This Article is From Oct 19, 2013

Costing Rs 100 crore, Mumbai to get India's tallest Air Traffic Control tower in December

Mumbai: It's as tall as a 30-storey building and is being touted as Mumbai's latest landmark. Already standing tall at nearly 84 metres, the shiny new Air Traffic Control (ATC) tower at Mumbai's Chhatrapati Shivaji International Airport is the tallest in the country.

This ATC tower offers something that the present one does not - an uninterrupted clear view of the runways and the operational area.

The older 60-metre tower at the airport, plonked near the secondary runway and cargo bay, has been notified as an obstruction, as it blocks the aircraft's flight path forcing carriers like Singapore Airlines and Saudi Airlines to not use the secondary runway.

"Now we will be able to better use the secondary runway. The old ATC tower will be removed and it will increase our efficiencies from the runways, said an Air Traffic Controller.

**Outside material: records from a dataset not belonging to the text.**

Leptolyngbya_sp.O-77 (paromita98/RECONSTRUCTION-OF-GENOME-SCALE-METABOLIC-MODEL): PWY-8404
Organism: an organism or community that the file does not name
23 reactions and 11 genes.

reaction | equation | compartment | EC | gene rule | PMID
rxn00459_c0: 2-phospho-D-glycerate hydro-lyase (phosphoenolpyruvate-forming) | 2-Phospho-D-glycerate ⇌ H2O + Phosphoenolpyruvate | cytosol | 4.2.1.11 | NZ_AP017367_1_1406654_1407637 | -
rxn00148_c0: ATP:pyruvate 2-O-phosphotransferase | H+ + ADP + Phosphoenolpyruvate → Pyruvate + ATP | cytosol | 2.7.1.40 | NZ_AP017367_1_1684548_1682818 or NZ_AP017367_1_5405587_5404190 | -
rxn00304_c0: GTP:pyruvate 2-O-phosphotransferase | H+ + Phosphoenolpyruvate + GDP → Pyruvate + GTP | cytosol | 2.7.1.40 | NZ_AP017367_1_1684548_1682818 or NZ_AP017367_1_5405587_5404190 | -
rxn00411_c0: CTP:pyruvate 2-O-phosphotransferase | H+ + Phosphoenolpyruvate + CDP → Pyruvate + CTP | cytosol | 2.7.1.40 | NZ_AP017367_1_1684548_1682818 or NZ_AP017367_1_5405587_5404190 | -
rxn00460_c0: UTP:pyruvate 2-O-phosphotransferase | H+ + UDP + Phosphoenolpyruvate → Pyruvate + UTP | cytosol | 2.7.1.40 | NZ_AP017367_1_1684548_1682818 or NZ_AP017367_1_5405587_5404190 | -
rxn00517_c0: ITP:pyruvate 2-O-phosphotransferase | H+ + Phosphoenolpyruvate + IDP → Pyruvate + ITP | cytosol | 2.7.1.40 | NZ_AP017367_1_1684548_1682818 or NZ_AP017367_1_5405587_5404190 | -
rxn00840_c0: dATP:pyruvate 2-O-phosphotransferase | H+ + Phosphoenolpyruvate + dADP → Pyruvate + dATP | cytosol | 2.7.1.40 | NZ_AP017367_1_1684548_1682818 or NZ_AP017367_1_5405587_5404190 | -
rxn01354_c0: dGTP:pyruvate 2-O-phosphotransferase | H+ + Phosphoenolpyruvate + dGDP → Pyruvate + dGTP | cytosol | 2.7.1.40 | NZ_AP017367_1_1684548_1682818 or NZ_AP017367_1_5405587_5404190 | -
rxn01667_c0: NTP:pyruvate O2-phosphotransferase | H+ + Phosphoenolpyruvate + NDP → Pyruvate + NTP | cytosol | 2.7.1.40 | NZ_AP017367_1_1684548_1682818 or NZ_AP017367_1_5405587_5404190 | -
rxn00627_c0: ATP:D-fructose 1-phosphotransferase | ATP + D-Fructose → H+ + ADP + D-fructose-1-phosphate | cytosol | 2.7.1.3 | - | -
rxn01870_c0: D-Fructose 1-phosphate D-glyceraldehyde-3-phosphate-lyase | D-fructose-1-phosphate ⇌ Glycerone-phosphate + D-Glyceraldehyde | cytosol | 4.1.2.13, 4.1.2.7 | NZ_AP017367_1_614055_612979 | -
rxn00747_c0: D-glyceraldehyde-3-phosphate aldose-ketose-isomerase | Glyceraldehyde3-phosphate ⇌ Glycerone-phosphate | cytosol | 5.3.1.1 | NZ_AP017367_1_3207865_3208584 | -
rxn00786_c0: D-fructose-1,6-bisphosphate D-glyceraldehyde-3-phosphate-lyase (glycerone-phosphate-forming) | D-fructose-1,6-bisphosphate ⇌ Glycerone-phosphate + Glyceraldehyde3-phosphate | cytosol | 4.1.2.13, 4.1.2.7 | NZ_AP017367_1_614055_612979 | -
rxn01334_c0: Sedoheptulose 1,7-bisphosphate D-glyceraldehyde-3-phosphate-lyase | Sedoheptulose 1,7-bisphosphate ⇌ Glycerone-phosphate + D-Erythrose4-phosphate | cytosol | 4.1.2.13, 4.1.2.7 | NZ_AP017367_1_614055_612979 | -
rxn15116_c0: beta-D-fructose-1,6-bisphosphate D-glyceraldehyde-3-phosphate-lyase (glycerone-phosphate-forming) | 1,6-di-O-phosphonato-beta-D-fructofuranose ⇌ Glycerone-phosphate + Glyceraldehyde3-phosphate | cytosol | 4.1.2.13, 4.1.2.7 | NZ_AP017367_1_614055_612979 | -
rxn00781_c0: D-Glyceraldehyde-3-phosphate:NAD+ oxidoreductase(phosphorylating) | Phosphate + NAD + Glyceraldehyde3-phosphate ⇌ H+ + NADH + 1,3-Bisphospho-D-glycerate | cytosol | 1.2.1.12 | NZ_AP017367_1_245737_246747 or NZ_AP017367_1_2917620_2918612 or NZ_AP017367_1_4434917_4433934 | -
rxn01100_c0: ATP:3-phospho-D-glycerate 1-phosphotransferase | 3-Phosphoglycerate + ATP ⇌ ADP + 1,3-Bisphospho-D-glycerate | cytosol | 2.7.2.3 | NZ_AP017367_1_3010563_3011777 | -
rxn00780_c0: ATP:D-glyceraldehyde 3-phosphotransferase | ATP + D-Glyceraldehyde → H+ + ADP + Glyceraldehyde3-phosphate | cytosol | 2.7.1.28 | - | -
rxn01104_c0: 2,3-bisphospho-D-glycerate 2-phosphohydrolase | H2O + DPG → Phosphate + 2 H+ + 3-Phosphoglycerate | cytosol | 5.4.2.11, 3.1.3.13 | NZ_AP017367_1_5404072_5403413 | -
rxn01106_c0: 2-Phospho-D-glycerate 2,3-phosphomutase | 2-Phospho-D-glycerate ⇌ 3-Phosphoglycerate | cytosol | 5.4.2.12 | NZ_AP017367_1_1991916_1990384 or NZ_AP017367_1_5404072_5403413 | -
rxn02703_c0: ATP:sedoheptulose 1-phosphotransferase | ATP + Volemulose → ADP + Sedoheptulose 1-phosphate | cytosol | 2.7.1.3 | - | -
rxn02936_c0: 3-Phospho-D-erythronate hydro-lyase | 3-Phospho-D-erythronate ⇌ H2O + Phosphoenol-4-deoxy-3-tetrulosonate | cytosol | 4.2.1.11 | NZ_AP017367_1_1406654_1407637 | -
rxn15430_c0: ATP:sedoheptulose 1-phosphotransferase | ATP + beta-D-Sedoheptulose → ADP + Sedoheptulose 1-phosphate | cytosol | 2.7.1.3 | - | -

Genes: NZ_AP017367_1_1684548_1682818, NZ_AP017367_1_5405587_5404190, NZ_AP017367_1_1406654_1407637, NZ_AP017367_1_3207865_3208584, NZ_AP017367_1_245737_246747, NZ_AP017367_1_2917620_2918612, NZ_AP017367_1_4434917_4433934, NZ_AP017367_1_614055_612979, NZ_AP017367_1_3010563_3011777, NZ_AP017367_1_5404072_5403413, NZ_AP017367_1_1991916_1990384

Once the operations at both the existing and new ATC towers are synchronised, the old structure is expected to be demolished.

Inaugurated by Civil Aviation Minister Ajit Singh and Maharashtra Chief Minister Prithviraj Chavan, the new tower is expected to be fully operational by December this year.

Built at the cost of nearly Rs 100 crore, the project missed its earlier deadline of July because of delays in procuring and installing a special kind of glass on the tower.

The airport handles an average of 38 landings and take-offs per hour. With the new tower and other measures, GVK, the company that runs the Mumbai airport, hopes the number will increase to 46.